Janusz Cywka, wiceprzewodniczący Rady Gminy Bełżec, obraził i zniesławił wójta tej gminy Andrzeja Adamka. Wójt podał sprawę do sądu. Zanim jednak do niej doszło, panowie się spotkali. Długo rozmawiali. Janusz Cywka przystał na żądanie wójta przeprosin w prasie. Takie przeprosiny zostały opublikowane. Wiceprzewodniczący podczas ostatniej sesji wytłumaczył radnym, dlaczego tak się stało.
Sąd sądem, a ...
Przewodniczący przyznał, że jesienią ub. roku podczas zebrania wiejskiego w sołectwie Bełżec I użył sformułowania, że pan wójt zachowuje się jak gówniarz.
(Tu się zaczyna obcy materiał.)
Folate biosynthesis in Dehalogenimonas lykanthroporepellens BL-DC-9
Subsystem of KBase model GCF_000143165.1, a genome-scale metabolic model of Dehalogenimonas lykanthroporepellens BL-DC-9. It holds 13 reactions and 6 genes.
The model file names no subsystems; reactions are grouped by the subsystem or pathway that their identifiers have in BiGG, VMH, KEGG or MetaCyc.

1. chorismate:L-glutamine aminotransferase (rxn01257_c0), EC 2.6.1.85
   L-Glutamine + Chorismate ⇌ L-Glutamate + ADC  (cytosol)
   Genes: DEHLY_RS02465 or DEHLY_RS02465
   KEGG R01716

2. 7,8-dihydropteroate:L-glutamate ligase (ADP-forming) (rxn01603_c0), EC 6.3.2.12, 6.3.2.17
   ATP + L-Glutamate + Dihydropteroate → ADP + Phosphate + H+ + Dihydrofolate  (cytosol)
   Genes: DEHLY_RS08595
   KEGG R02237

3. Tetrahydrofolate:L-glutamate gamma-ligase (ADP-forming) (rxn00689_c0), EC 6.3.2.17
   ATP + L-Glutamate + Tetrahydrofolate → ADP + Phosphate + H+ + THF-L-glutamate  (cytosol)
   Genes: DEHLY_RS08595
   KEGG R00942

4. 4-amino-4-deoxychorismate pyruvate-lyase (rxn03841_c0), EC 4.1.3.38
   ADC → Pyruvate + H+ + ABEE  (cytosol)
   KEGG R05553

5. 2-amino-4-hydroxy-6-hydroxymethyl-7,8-dihydropteridine-diphosphate:4-aminobenzoate 2-amino-4-hydroxydihydropteridine-6-methenyltransferase (rxn02201_c0), EC 2.5.1.15
   ABEE + 2-Amino-4-hydroxy-6-hydroxymethyl-7-8-dihydropteridinediphosphate → PPi + H+ + Dihydropteroate  (cytosol)
   Genes: DEHLY_RS00025
   KEGG R03067

6. 2-amino-4-hydroxy-6-hydroxymethyl-7,8-dihydropteridine:4-aminobenzoate 2-amino-4-hydroxydihydropteridine-6-methenyltransferase (rxn02200_c0), EC 2.5.1.15
   ABEE + 6-hydroxymethyl dihydropterin ⇌ H2O + Dihydropteroate  (cytosol)
   Genes: DEHLY_RS00025
   KEGG R03066

7. GTP 8,9-hydrolase (rxn00302_c0), EC 3.5.4.16
   H2O + GTP → Formamidopyrimidine nucleoside triphosphate  (cytosol)
   Genes: DEHLY_RS04835
   KEGG R00428

8. formamidopyrimidine nucleoside triphosphate amidohydrolase (rxn03419_c0), EC 3.5.4.16
   H2O + Formamidopyrimidine nucleoside triphosphate ⇌ Formate + H+ + 2,5-Diaminopyrimidine nucleoside triphosphate  (cytosol)
   Genes: DEHLY_RS04835
   KEGG R05046

9. 2,5-Diaminopyrimidine nucleoside triphosphate mutase (rxn03421_c0), EC 3.5.4.16
   2,5-Diaminopyrimidine nucleoside triphosphate ⇌ 2,5-Diamino-6-(5'-triphosphoryl-3',4'-trihydroxy-2'-oxopentyl)- amino-4-oxopyrimidine  (cytosol)
   Genes: DEHLY_RS04835
   KEGG R05048

10. 2-Amino-4-hydroxy-6-(erythro-1,2,3-trihydroxypropyl) dihydropteridine triphosphate hydrolase (rxn03174_c0), EC 3.5.4.16
   2,5-Diamino-6-(5'-triphosphoryl-3',4'-trihydroxy-2'-oxopentyl)- amino-4-oxopyrimidine → H2O + 7,8-Dihydroneopterin 3'-triphosphate  (cytosol)
   Genes: DEHLY_RS04835
   KEGG R04639

11. 2-Amino-4-hydroxy-6-(erythro-1,2,3-trihydroxypropyl) dihydropteridine triphosphate phosphohydrolase (alkaline optimum) (rxn03167_c0), EC 3.1.3.1
   3 H2O + 7,8-Dihydroneopterin 3'-triphosphate → 3 Phosphate + 3 H+ + Dihydroneopterin  (cytosol)
   Genes: DEHLY_RS06585
   KEGG R04620

12. 2-amino-4-hydroxy-6-(D-erythro-1,2,3-trihydroxypropyl)-7,8-dihydropteridine glycolaldehyde-lyase (rxn02504_c0), EC 4.1.2.25
   Dihydroneopterin → Glycolaldehyde + 6-hydroxymethyl dihydropterin  (cytosol)
   KEGG R03504

13. ATP:2-amino-4-hydroxy-6-hydroxymethyl-7,8-dihydropteridine 6'-pyrophosphotransferase (rxn02503_c0), EC 2.7.6.3
   ATP + 6-hydroxymethyl dihydropterin ⇌ AMP + H+ + 2-Amino-4-hydroxy-6-hydroxymethyl-7-8-dihydropteridinediphosphate  (cytosol)
   Genes: DEHLY_RS00030
   KEGG R03503

Genes: DEHLY_RS00025, DEHLY_RS04835, DEHLY_RS00030, DEHLY_RS06585, DEHLY_RS02465, DEHLY_RS08595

Wójt poczuł się tymi słowami obrażony i wystąpił na drogę sądową. Janusz Cywka wspomnianej drogi bynajmniej się nie przestraszył, bo dwaj prawnicy, którzy mieli go reprezentować poradzili mu, żeby nie wchodził w układy z wójtem. I jak sam twierdzi, zresztą jest tak wychowany, że po sądach nigdy nie chodził. I nieładnie, by takie błahe sprawy wynosić gdzieś tam. Sprawa ciągnęłaby się dwa, a może i trzy lata.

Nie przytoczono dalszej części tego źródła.